blankName (saracardoso/Metabolic_Models): Pentose phosphate pathway
Organism: Homo sapiens
29 reactions and 29 genes.

- ribose-5-phosphate <=> ribulose-5-phosphate in the endoplasmic reticulum. MAR04351 (EC 5.3.1.6), encoded by RPIA. PMID 14690456, 14988808, 15234337, 2843500. KEGG R01056; MetaNetX MNXR104084, MNXR106809.
- ribose-1-phosphate <=> ribose-5-phosphate in the cytosol. MAR04354 (EC 5.4.2.2, 5.4.2.7), encoded by PGM1 or PGM2. PMID 14953458, 3023765, 5769188, 8050998. KEGG R01057; MetaNetX MNXR103115, MNXR106810.
- ATP + ribose-5-phosphate => AMP + H+ + PRPP in the cytosol. MAR04052 (EC 2.7.6.1), encoded by PRPS2 or PRPS1 or PRPS1L1. PMID 11101685, 7572345. KEGG R01049; MetaNetX MNXR103215, MNXR106802.
- ADP + H+ + ribose-5-phosphate <=> ATP + ribose in the cytosol. MAR04350 (EC 2.7.1.15), encoded by BABAM2 or RBKS. PMID 13295274, 17618002. KEGG R01051; MetaNetX MNXR103431, MNXR106804.
- H+ + NADH + ribose <=> NAD+ + ribitol in the cytosol. MAR04841 (EC 1.2.1.5), encoded by ALDH3B1 or ALDH3A1 or ALDH3B2 or ALDH1A3. PMID 15234337. MetaNetX MNXR105388.
- ribose-5-phosphate <=> ribulose-5-phosphate in the cytosol. MAR04352 (EC 5.3.1.6), encoded by RPIA. PMID 14690456, 14988808, 15234337, 2843500. KEGG R01056; MetaNetX MNXR104084, MNXR106809.
- 2 ribulose-5-phosphate <=> 2 D-xylulose-5-phosphate in the cytosol. Ribulose 5-Phosphate 3-Epimerase (EC 5.1.3.1), encoded by RPE. PMID 4382012, 13575411.
- D-xylulose-5-phosphate + erythrose-4-phosphate <=> fructose-6-phosphate + GAP in the cytosol. MAR04404 (EC 2.2.1.1), encoded by TKTL1 or TKTL2 or TKT. PMID 234468, 2495942, 2843500, 3089282, 5141430, 7115375, 7154948, 9924800. KEGG R01067; MetaNetX MNXR104869, MNXR106812.
- GAP + sedoheptulose-7-phosphate <=> erythrose-4-phosphate + fructose-6-phosphate in the cytosol. MAR04565 (EC 2.2.1.2), encoded by TALDO1. PMID 8549825. KEGG R08575; MetaNetX MNXR104715.
- 2-deoxy-D-ribose-5-phosphate <=> acetaldehyde + GAP in the cytosol. MAR04398 (EC 4.1.2.4), encoded by DERA. PMID 4989681, 9226884. KEGG R01066; MetaNetX MNXR97787.
- D-xylulose-5-phosphate + ribose-5-phosphate <=> GAP + sedoheptulose-7-phosphate in the cytosol. MAR04501 (EC 2.2.1.1), encoded by TKTL1 or TKTL2 or TKT. PMID 13385248, 2495942. KEGG R01641; MetaNetX MNXR104868, MNXR107105.
- ADP + H+ + sedoheptulose-1,7-bisphosphate <=> ATP + sedoheptulose-7-phosphate in the cytosol. MAR04567 (EC 2.7.1.11), encoded by PFKP or PFKL or PFKM. PMID 4084320, 4272358. KEGG R01843; MetaNetX MNXR102510, MNXR105338.
- H+ + sedoheptulose-1,7-bisphosphate + UDP <=> sedoheptulose-7-phosphate + UTP in the cytosol. MAR04568 (EC 2.7.1.11), encoded by PFKP or PFKL or PFKM. PMID 11945275. MetaNetX MNXR105339.
- D-xylulose-5-phosphate => ribulose-5-phosphate in the cytosol. MAR04477 (EC 5.1.3.1), encoded by RPE or RPEL1. PMID 15234337, 234468, 2843500. KEGG R01529; MetaNetX MNXR104083. Closed in the default model.
- 2-deoxy-D-ribose-1-phosphate <=> 2-deoxy-D-ribose-5-phosphate in the cytosol. MAR04710 (EC 5.4.2.7), encoded by PGM2 or ST20. PMID 3023765. KEGG R02749; MetaNetX MNXR103116.
- ATP + deoxyribose => 2-deoxy-D-ribose-5-phosphate + ADP + H+ in the cytosol. MAR08074 (EC 2.7.1.15), encoded by BABAM2 or RBKS. KEGG R02750; MetaNetX MNXR97787.
- NAD+ + D-Arabitol <=> H+ + L-xylulose + NADH in the cytosol. L-Arabinitol 4-Dehydrogenase (EC 3.1.1.4), no gene assigned. PMID 16435225.
- H2O + Glycyl-Phenylalanine => glycine + phenylalanine in the cytosol. Hydrolysis of Glycylphenylalanine, no gene assigned. MetaNetX MNXR100357. Closed in the default model.
- glucose-6-phosphate + NADP+ => glucono-1,5-lactone-6-phosphate + H+ + NADPH in the endoplasmic reticulum. MAR04304 (EC 1.1.1.49), encoded by G6PD. PMID 15774558, 16756494, 2753047, 4169027. KEGG R00835; MetaNetX MNXR99907.
- glucono-1,5-lactone-6-phosphate + H2O => 6-phospho-D-gluconate + H+ in the endoplasmic reticulum. MAR04623 (EC 3.1.1.31), encoded by H6PD or PGLS. PMID 3858849, 3932573, 6852020, 971315. KEGG R02035; MetaNetX MNXR102539.
- 6-phospho-D-gluconate + NADP+ => CO2 + NADPH + ribulose-5-phosphate in the endoplasmic reticulum. MAR04473 (EC 1.1.1.44), encoded by PGD. PMID 12398160, 1504088, 15558954, 16756494, 2753047, 3943305, 6212636, 7194116, 7225115, 7623792. Rhea 10117, 10116; KEGG R01528; MetaNetX MNXR100389. Closed in the default model.
- glucono-1,5-lactone-6-phosphate + H+ + NADH <=> glucose-6-phosphate + NAD+ in the endoplasmic reticulum. MAR08653 (EC 3.1.1.31), encoded by H6PD or PGLS. KEGG R10520; MetaNetX MNXR99907.
- glucono-1,5-lactone-6-phosphate + H+ + NADPH <=> glucose-6-phosphate + NADP+ in the cytosol. MAR04306 (EC 1.1.1.49), encoded by G6PD. PMID 15774558, 16756494, 2753047, 4169027. KEGG R00835; MetaNetX MNXR99907.
- 3 glucose-6-phosphate + 3 NADP+ => 3 glucono-1,5-lactone-6-phosphate + 3 H+ + 3 NADPH in the cytosol. Glucose 6-Phosphate Dehydrogenase, encoded by G6PD. PMID 4382012, 13575411.
- glucono-1,5-lactone-6-phosphate + H2O => 6-phospho-D-gluconate + H+ in the cytosol. MAR04625 (EC 3.1.1.31), encoded by H6PD or PGLS. PMID 3858849, 3932573, 6852020, 971315. KEGG R02035; MetaNetX MNXR102539.
- 6-phospho-D-gluconate + NADP+ => CO2 + NADPH + ribulose-5-phosphate in the cytosol. MAR04474 (EC 1.1.1.44), encoded by PGD. PMID 12398160, 1504088, 15558954, 16756494, 2753047, 3943305, 6212636, 7194116, 7225115, 7623792. Rhea 10117, 10116; KEGG R01528; MetaNetX MNXR100389. Closed in the default model.
- 6-phospho-D-gluconate + ADP + H+ <=> ATP + D-gluconic acid in the cytosol. MAR04476 (EC 2.3.1.57), encoded by SAT1 or SAT2. PMID 10978316. KEGG R01737; MetaNetX MNXR100390.
- 3 6-phospho-D-gluconate + 3 NADP+ => 3 CO2 + 3 NADPH + 3 ribulose-5-phosphate in the cytosol. Phosphogluconate Dehydrogenase (EC 1.1.1.44), encoded by PGD. PMID 4382012, 13575411. Closed in the default model.
- 3 glucono-1,5-lactone-6-phosphate + 3 H2O => 3 6-phospho-D-gluconate + 3 H+ in the cytosol. 6-Phosphogluconolactonase (EC 3.1.1.31), encoded by PGLS. PMID 4382012, 13575411.
A KEGG organism pathway
Organism: Thiomicrolovo zhangzhouensis (Prokaryotes > Bacteria > Campylobacterota > Thiomicrolovo)
Only part of this genome's gene assignments is listed here.

Reaction sequence 1:
1. Sulfate => Adenylyl sulfate. ATP + Sulfate <=> Diphosphate + Adenylyl sulfate (R00529, EC 2.7.7.4). Catalysed by sulfate adenylyltransferase subunit 1: cysN (WCX18_11600), cysN (WCX18_12725); sulfate adenylyltransferase subunit 2: cysD (WCX18_11605), cysD (WCX18_12730).
2. Adenylyl sulfate => 3'-Phosphoadenylyl sulfate. ATP + Adenylyl sulfate <=> ADP + 3'-Phosphoadenylyl sulfate (R00509, EC 2.7.1.25). Catalysed by adenylylsulfate kinase: cysC (WCX18_11590).
3. 3'-Phosphoadenylyl sulfate => Sulfite. Reaction R02021. No gene of this genome is placed on this step.
4. Sulfite => Hydrogen sulfide. Reaction R00858 or R00859. No gene of this genome is placed on this step.

Further reactions:
- Thiosulfate => Sulfate. Thiosulfate + 5 H2O + 8 Ferricytochrome c <=> 2 Sulfate + 8 Ferrocytochrome c + 10 H+ (R10151). Catalysed by L-cysteine S-thiosulfotransferase: soxA (WCX18_03785); S-sulfosulfanyl-L-cysteine sulfohydrolase: soxB (WCX18_03780); sulfane dehydrogenase subunit SoxC: soxC (WCX18_12505); sulfur-oxidizing protein SoxZ: soxZ (WCX18_03790), soxZ (WCX18_07925), soxZ (WCX18_12520).
- Hydrogen sulfide => L-Cysteine. O-Acetyl-L-serine + Hydrogen sulfide <=> L-Cysteine + Acetate (R00897, EC 2.5.1.47). Catalysed by cysteine synthase: cysK (WCX18_02360), cysK (WCX18_12745).
- Links Tetrathionate and Thiosulfate. Tetrathionate + 2 e- <=> 2 Thiosulfate (R10150). Catalysed by tetrathionate reductase subunit B: WCX18_05075.

Name of this pathway: Sulfur cycle - Thiomicrolovo zhangzhouensis
KEGG pathway tzh01320
Class: Pathway map

Modules complete in this genome:
- Cysteine biosynthesis, serine => cysteine (M00021)
- Assimilatory sulfate reduction, sulfate => H2S (M00176)
Pathway: RNA polymerase - Bacillus subtilis XF-1
KEGG pathway bsx03020
Organism: Bacillus subtilis XF-1 (Prokaryotes > Bacteria > Bacilli > Bacillus)
Class: Genetic Information Processing > Transcription

Genes
- rpoB (C663_0108): DNA-directed RNA polymerase subunit beta [K03043; EC 2.7.7.6]
- rpoC (C663_0109): DNA-directed RNA polymerase subunit beta [K03046; EC 2.7.7.6]
- rpoA (C663_0142): DNA-directed RNA polymerase subunit alpha [K03040; EC 2.7.7.6]
- rpoZ (C663_1613): DNA-directed RNA polymerase subunit omega [K03060; EC 2.7.7.6]
- rpoE (C663_3616): DNA-directed RNA polymerase subunit delta [K03048]
Cardiolipin Biosynthesis CL(i-13:0/a-17:0/18:0/a-21:0) (SMP0420502)

Organism: Mus musculus
Category: Metabolite Pathway / Metabolic

Reactions among these elements
1. Dihydroxyacetone phosphate + NADH => Glycerol 3-phosphate + NAD; enzyme: Glycerol-3-phosphate dehydrogenase [NAD(+)], cytoplasmic (Gpd1)
2. Isotridecanoyl-CoA + Glycerol 3-phosphate => Coenzyme A + LysoPA(i-13:0/0:0); enzyme: Glycerol-3-phosphate acyltransferase
3. LysoPA(i-13:0/0:0) + Anteisoheptadecanoyl-CoA => PA(i-13:0/a-17:0) + Coenzyme A; enzyme: 1-Acyl-sn-glycerol-3-phosphate acyltransferase epsilon
4. Cytidine triphosphate + PA(i-13:0/a-17:0) => Pyrophosphate + CDP-DG(i-13:0/a-17:0); enzyme: Phosphatidate cytidylyltransferase 2
5. CDP-DG(i-13:0/a-17:0) + Glycerol 3-phosphate => PGP(i-13:0/a-17:0) + Cytidine monophosphate; enzyme: CDP-diacylglycerol--glycerol-3-phosphate 3-phosphatidyltransferase, mitochondrial

Proteins
Glycerol-3-phosphate dehydrogenase [NAD(+)], cytoplasmic (Gpd1, P13707); Glycerol-3-phosphate dehydrogenase [NAD(+)], cytoplasmic (Gpd1, Q5DTS5); 1-Acyl-sn-glycerol-3-phosphate acyltransferase epsilon (Agpat5, Q9D1E8); 1-acyl-sn-glycerol-3-phosphate acyltransferase epsilon (Agpat5, Q8CGN6); Phosphatidate cytidylyltransferase 2 (Cds2, Q99L43); Phosphatidate cytidylyltransferase 2 (Cds2, Q6NSU1); CDP-diacylglycerol--glycerol-3-phosphate 3-phosphatidyltransferase, mitochondrial (Pgs1, Q8BHF7); CDP-diacylglycerol--glycerol-3-phosphate 3-phosphatidyltransferase, mitochondrial (Pgs1, Q8R4R7); Phosphatidylglycerophosphatase and protein-tyrosine phosphatase 1 (Ptpmt1, Q66GT5); Phosphatidylglycerophosphatase and protein-tyrosine phosphatase 1 (Ptpmt1, Q9D622); Glycerol-3-phosphate acyltransferase; Cardiolipin synthase

Genes in the diagram
Gpam, Crls1

Metabolites
Anteisoheptadecanoyl-CoA; CDP-DG(i-13:0/a-17:0); Coenzyme A; Cytidine monophosphate; Cytidine triphosphate; Dihydroxyacetone phosphate; Glycerol 3-phosphate; Hydrogen Ion; Isotridecanoyl-CoA; LysoPA(i-13:0/0:0); NAD; NADH; PA(i-13:0/a-17:0); PG(16:0/16:0); PGP(i-13:0/a-17:0); Phosphate; Pyrophosphate; Water

Summary
Cardiolipin (CL) is an important component of the inner mitochondrial membrane where it constitutes about 20% of the total lipid composition. It is essential for the optimal function of numerous enzymes that are involved in mitochondrial energy metabolism (Wikipedia). Cardiolipin biosynthesis occurs mainly in the mitochondria, but there also exists an alternative synthesis route for CDP-diacylglycerol that takes place in the endoplasmic reticulum. This second route may supplement this pathway. All membrane-localized enzymes are coloured dark green in the image. First, dihydroxyacetone phosphate (or glycerone phosphate) from glycolysis is used by the cytosolic enzyme glycerol-3-phosphate dehydrogenase [NAD(+)] to synthesize sn-glycerol 3-phosphate. Second, the mitochondrial outer membrane enzyme glycerol-3-phosphate acyltransferase esterifies an acyl-group to the sn-1 position of sn-glycerol 3-phosphate to form 1-acyl-sn-glycerol 3-phosphate (lysophosphatidic acid or LPA). Third, the enzyme 1-acyl-sn-glycerol-3-phosphate acyltransferase converts LPA into phosphatidic acid (PA or 1,2-diacyl-sn-glycerol 3-phosphate) by esterifying an acyl-group to the sn-2 position of the glycerol backbone. PA is then transferred to the inner mitochondrial membrane to continue cardiolipin synthesis. Fourth, magnesium-dependent phosphatidate cytidylyltransferase catalyzes the conversion of PA into CDP-diacylglycerol. Fifth, CDP-diacylglycerol--glycerol-3-phosphate 3-phosphatidyltransferase synthesizes phosphatidylglycerophosphate (PGP). Sixth, phosphatidylglycerophosphatase and protein-tyrosine phosphatase dephosphorylates PGP to form phosphatidylglycerol (PG). Last, cardiolipin synthase catalyzes the synthesis of cardiolipin by transferring a phosphatidyl group from a second CDP-diacylglycerol to PG. It requires a divalent metal cation cofactor.

References
PMID 3027100, PMID 3755721, PMID 3015943, PMID 1721057, PMID 16682971, PMID 16141072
........
● Task item
Restate word for word the entries above, starting at the line with "endoplasmic reticulum. MAR04623" and ending at the line with "- glucono-1,5-lactone-6-phosphate + H+ + NADH", inclusive, and no others.

● Response to the task
- glucono-1,5-lactone-6-phosphate + H2O => 6-phospho-D-gluconate + H+ in the endoplasmic reticulum. MAR04623 (EC 3.1.1.31), encoded by H6PD or PGLS. PMID 3858849, 3932573, 6852020, 971315. KEGG R02035; MetaNetX MNXR102539.
- 6-phospho-D-gluconate + NADP+ => CO2 + NADPH + ribulose-5-phosphate in the endoplasmic reticulum. MAR04473 (EC 1.1.1.44), encoded by PGD. PMID 12398160, 1504088, 15558954, 16756494, 2753047, 3943305, 6212636, 7194116, 7225115, 7623792. Rhea 10117, 10116; KEGG R01528; MetaNetX MNXR100389. Closed in the default model.
- glucono-1,5-lactone-6-phosphate + H+ + NADH <=> glucose-6-phosphate + NAD+ in the endoplasmic reticulum. MAR08653 (EC 3.1.1.31), encoded by H6PD or PGLS. KEGG R10520; MetaNetX MNXR99907.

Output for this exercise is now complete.